Des éoliennes dans les zones protégées
Les plus beaux paysages de Suisse doivent-ils être sacrifiés à la production d'énergie?
Grâce à la rémunération au prix coûtant du courant réinjecté dans le réseau (RPC), les énergies renouvelables sont en plein boom. On ne peut que s’en réjouir, car la Suisse doit urgemment développer des alternatives à l’énergie nucléaire. Mais que les installations utilisent le soleil, le vent ou l’eau, leur impact écologique ne doit pas être négligé, et il faut parfois prendre position contre la dénaturation de sites d’importance nationale.
La presse nous apprenait hier que 230 éoliennes sont en projet sur les crêtes du Jura. La ville de Lausanne et les communes de la Vallée de Joux souhaitent en installer une dizaine sur le col du Marchairuz. Un lieu inscrit à l’inventaire fédéral des paysages (IFP), qui vise à préserver de façon absolue les quelques rares zones naturelles encore intactes dans notre pays. Ces oasis de biodiversité doivent-ils être sacrifiés sur l’autel des énergies renouvelables ? Faut-il autoriser les éoliennes sur des territoires estampillés IFP ?

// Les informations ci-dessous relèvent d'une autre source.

Curated chemical-gene interactions, Comparative Toxicogenomics Database
Organism: Homo sapiens

The compound binds to protein:
- ESR1, ESR2 (PMID 31836225)

The compound results in increased expression of protein:
- ESR1, GPER1 (PMID 27880919)

The compound results in increased phosphorylation of protein:
- MAPK1, MAPK3 (PMID 27880919)

The compound results in decreased activity of protein:
- HSD11B2 (PMID 36871355)

Interactions in context:
- 4-(6-bromo-1,3-benzodioxol-5-yl)-3a,4,5,9b-3H-cyclopenta(c)quinoline inhibits the reaction [the compound results in increased expression of ESR1 protein] (PMID 27880919)
- Fulvestrant inhibits the reaction [the compound results in increased expression of ESR1 protein] (PMID 27880919)
- 4-(6-bromo-1,3-benzodioxol-5-yl)-3a,4,5,9b-3H-cyclopenta(c)quinoline inhibits the reaction [the compound results in increased expression of GPER1 protein] (PMID 27880919)
- Fulvestrant inhibits the reaction [the compound results in increased expression of GPER1 protein] (PMID 27880919)
- 4-(6-bromo-1,3-benzodioxol-5-yl)-3a,4,5,9b-3H-cyclopenta(c)quinoline inhibits the reaction [the compound results in increased phosphorylation of MAPK1 protein] (PMID 27880919)
- Fulvestrant inhibits the reaction [the compound results in increased phosphorylation of MAPK1 protein] (PMID 27880919)
- U 0126 inhibits the reaction [the compound results in increased phosphorylation of MAPK1 protein] (PMID 27880919)
- Wortmannin inhibits the reaction [the compound results in increased phosphorylation of MAPK1 protein] (PMID 27880919)
- 4-(6-bromo-1,3-benzodioxol-5-yl)-3a,4,5,9b-3H-cyclopenta(c)quinoline inhibits the reaction [the compound results in increased phosphorylation of MAPK3 protein] (PMID 27880919)
- Fulvestrant inhibits the reaction [the compound results in increased phosphorylation of MAPK3 protein] (PMID 27880919)
- U 0126 inhibits the reaction [the compound results in increased phosphorylation of MAPK3 protein] (PMID 27880919)
- Wortmannin inhibits the reaction [the compound results in increased phosphorylation of MAPK3 protein] (PMID 27880919)

Effects on cell and tissue processes:
- 4-(6-bromo-1,3-benzodioxol-5-yl)-3a,4,5,9b-3H-cyclopenta(c)quinoline inhibits the reaction [the compound results in increased activation of protein kinase B activity], in MCF-7 Cells (PMID 27880919)
- the compound results in increased activation of protein kinase B activity, in MCF-7 Cells (PMID 27880919)
- Fulvestrant inhibits the reaction [the compound results in increased activation of protein kinase B activity], in MCF-7 Cells (PMID 27880919)
- MK 2206 inhibits the reaction [the compound results in increased activation of protein kinase B activity], in MCF-7 Cells (PMID 27880919)
- Wortmannin inhibits the reaction [the compound results in increased activation of protein kinase B activity], in MCF-7 Cells (PMID 27880919)
- the compound affects calcium ion homeostasis, in MCF-7 Cells (PMID 26916392)
- the compound affects cell population proliferation, in MCF-7 Cells (PMID 26916392)
- the compound results in increased cellular response to DNA damage stimulus, in MCF-7 Cells (PMID 26916392)
- the compound results in increased negative regulation of cell population proliferation, in Hep G2 Cells (PMID 32763284)
- 4-(6-bromo-1,3-benzodioxol-5-yl)-3a,4,5,9b-3H-cyclopenta(c)quinoline inhibits the reaction [the compound results in increased positive regulation of cell population proliferation], in MCF-7 Cells (PMID 27880919)
- the compound results in decreased positive regulation of cell population proliferation, in MCF-7 Cells (PMID 27880919)
- the compound results in increased positive regulation of cell population proliferation, in MCF-7 Cells (PMID 27880919)
- Fulvestrant inhibits the reaction [the compound results in increased positive regulation of cell population proliferation], in MCF-7 Cells (PMID 27880919)
- MK 2206 inhibits the reaction [the compound results in increased positive regulation of cell population proliferation], in MCF-7 Cells (PMID 27880919)
- U 0126 inhibits the reaction [the compound results in increased positive regulation of cell population proliferation], in MCF-7 Cells (PMID 27880919)
- Wortmannin inhibits the reaction [the compound results in increased positive regulation of cell population proliferation], in MCF-7 Cells (PMID 27880919)
- the compound results in increased positive regulation of cytosolic calcium ion concentration, in MCF-7 Cells (PMID 27880919)
- the compound results in increased positive regulation of reactive oxygen species biosynthetic process, in MCF-7 Cells (PMID 27880919)
- the compound results in increased reactive oxygen species biosynthetic process, in MCF-7 Cells (PMID 26916392)

Compound: bis(4-oxyphenyl)sulfide (MeSH C069693)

Je suis convaincue que tout comme les routes et les lignes à haute tension, les éoliennes n’ont rien à faire dans les paysages protégés. Le papier de position des Verts sur l’énergie le dit clairement, et je m’en réjouis. Nous nous contredirions en autorisant les éoliennes alors que nous refusons les lignes à haute tension, qui peuvent elles aussi servir au transport de l’énergie renouvelable. Par bonheur, les associations de protection de la nature et les producteurs d’électricité ont conclu un accord en 2004 : les éoliennes ne peuvent être installées que là où des constructions importantes existent déjà et où elles n’abîment donc pas le paysage.

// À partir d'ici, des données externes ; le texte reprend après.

EC 7.3.2.7: arsenite-transporting ATPase

Other names: arsenical pump-driving ATPase; arsenical resistance ATPase; arsenite-translocating ATPase
Class: Translocases (EC 7.-.-.-) > Catalysing the translocation of inorganic anions and their chelates (EC 7.3.-.-) > Linked to the hydrolysis of a nucleoside triphosphate (EC 7.3.2.-)
Reaction catalysed:
- arsenite(in) + ATP + H2O = arsenite(out) + ADP + phosphate + H(+)
Rhea reactions: arsenite(in) + ATP + H2O = arsenite(out) + ADP + phosphate + H(+) (RHEA:11348)
Comments:
- This bacterial transporter does not belong to the ABC superfamily, and instead is a member of its own family, referred to as the Ars family.
- The enzyme usually contains two subunits where one (with 12 membrane-spanning segments) forms the 'channel' part and the other (occurring in pairs peripherally to the membrane) contains the ATP-binding site.
- It forms an arsenite efflux pump that removes arsenite from the cytoplasm, and can also remove antimonite anions.
- Formerly EC 3.6.3.16.

Swiss-Prot proteins (11 in 9 organisms):
- Acidiphilium multivorum (strain DSM 11245 / JCM 8867 / NBRC 100883 / AIU 301): arsA (O50593)
- Aquifex aeolicus (strain VF5): arsA1 (O66908), arsA2 (O66674)
- Chlorobaculum tepidum (strain ATCC 49652 / DSM 12025 / NBRC 103806 / TLS) (Chlorobium tepidum): CT1945 (Q46366)
- Escherichia coli: arsA (P08690), arsA (P52145)
- Halobacterium salinarum (strain ATCC 700922 / JCM 11081 / NRC-1) (Halobacterium halobium): arsA (O52027)
- Methanocaldococcus jannaschii (strain ATCC 43067 / DSM 2661 / JAL-1 / JCM 10045 / NBRC 100440) (Methanococcus jannaschii): MJ1142 (Q58542)
- Methanothermobacter thermautotrophicus (strain ATCC 29096 / DSM 1053 / JCM 10044 / NBRC 100330 / Delta H) (Methanobacterium thermoautotrophicum): MTH_1511 (O27555)
- Prosthecochloris vibrioformis (Chlorobium vibrioforme): Q46465
- Synechocystis sp. (strain ATCC 27184 / PCC 6803 / Kazusa): sll0086 (Q55794)
3'-dehydrocarminate (cpd48300) in ModelSEED biochemistry

formula C22H17O13, charge -1, mass 489.368; SMILES Cc1c(C(=O)[O-])c(O)cc2c1C(=O)c1c(O)c([C@@H]3O[C@H](CO)[C@@H](O)C(=O)[C@H]3O)c(O)c(O)c1C2=O; InChIKey DZLXWZXWMQZUAN-NDYUPKPWSA-M

Synonyms: 3'-dehydrocarminic acid; 3'-ketocarminate; 3'-ketocarminic acid; 3'-oxocarminate; 3'-oxocarminic acid

MetaCyc CPD-25751

Formed in:
- O2 + carminate => H2O2 + 3'-dehydrocarminate (rxn59998)
Consumed in:
- 3'-dehydrocarminate <=> H+ + kermesate + (2R,3R)-3,5-dihydroxy-2-(hydroxymethyl)-2,3-dihydropyran-4-one (rxn59843)
Fullerenes
Gallus gallus, Comparative Toxicogenomics Database, MeSH D037741

Interactions in context:
- Fullerenes analog inhibits the reaction [Isoflurophate results in decreased activity of ACHE protein] (PMID 20888407)
- Fullerenes analog inhibits the reaction [Paraoxon results in decreased activity of ACHE protein] (PMID 20888407)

Fervente partisane des énergies renouvelables, je ne peux néanmoins pas faire fi d’autres enjeux tout aussi légitimes. Je m’oppose au rehaussement du barrage du Grimsel, qui engloutirait de manière irréversible un haut-marais très riche en espèces protégées. De nombreuses petites centrales hydrauliques au fil de l’eau éveillent mon scepticisme, car elles privent les poissons de leurs ressources vitales. Et je dis résolument non aux éoliennes dans les zones IFP, car la beauté des paysages est un élément essentiel du patrimoine suisse.

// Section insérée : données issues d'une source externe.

Ethylmercury Compounds
Rattus norvegicus, Comparative Toxicogenomics Database, MeSH D005035

Effects on cell and tissue processes:
- Ethylmercury Compounds analog results in increased cell death, in Brain, Cell Line, Tumor (PMID 23727015)
- Ethylmercury Compounds results in increased cell death, in Brain, Cell Line, Tumor (PMID 23727015)
- Methionine inhibits the reaction [Ethylmercury Compounds analog results in increased cell death], in Brain, Cell Line, Tumor (PMID 23727015)
- Ethylmercury Compounds analog results in decreased cell population proliferation, in Brain, Cell Line, Tumor (PMID 23727015)
- Ethylmercury Compounds results in decreased cell population proliferation, in Brain, Cell Line, Tumor (PMID 23727015)
Possible Homo sapiens genes, matched automatically to the figure's text: CSH2, GAB1, CDC20

Caption: a The insulin receptor signaling pathway. b Model of the regulation of IR endocytosis by IRS and spindle checkpoint proteins. In the basal state, p31comet prevents IR endocytosis. Activated IR auto-phosphorylates multiple tyrosine residues on IR, including Y960 in the NPEY960 motif (1), recruits IRS proteins and initiates insulin signaling cascades. IR phosphorylates Y612/Y632/Y662 of the YXXΦ motifs on IRS1 (2). Activated ERK phosphorylates S616/S636/S666 on IRS1 (3). SHP2 binds to the C-terminal phosphotyrosine sites on IRS1 and dephosphorylates pY612/pY632/pY662 of the doubly phosphorylated IRS1 (pY/pS) to facilitate the IRS1–AP2 interaction (4). IR-bound MAD2 binds to BUBR1-CDC20, providing another binding surface for AP2. These two modules promote IR endocytosis. Inhibition of the feedback regulation prevents IR endocytosis, prolongs metabolic branch of insulin signaling, and improves insulin sensitivity. MIM, MAD2-interacting motif.
Paper: Insulin receptor endocytosis in the pathophysiology of insulin resistance. Catherine Hall, et al. Exp Mol Med. 2020 Jun;52(6):911-920. PMC7338473, F1
Pathway figure: Insulin receptor endocytosis in the pathophysiology of insulin resistance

Selon les organisations de défense de l’environnement, les énergies renouvelables pourraient livrer de 1,5 à 4 milliards de kilowattheures sans nuire aux équilibres écologiques. Il existe dans le Jura, mais aussi dans les Préalpes, des zones qui ne figurent pas dans l’IFP et sont suffisamment venteuses pour se prêter à la production de courant éolien. Misons donc tout sur elles, et laissons vivre en paix nos paysages protégés.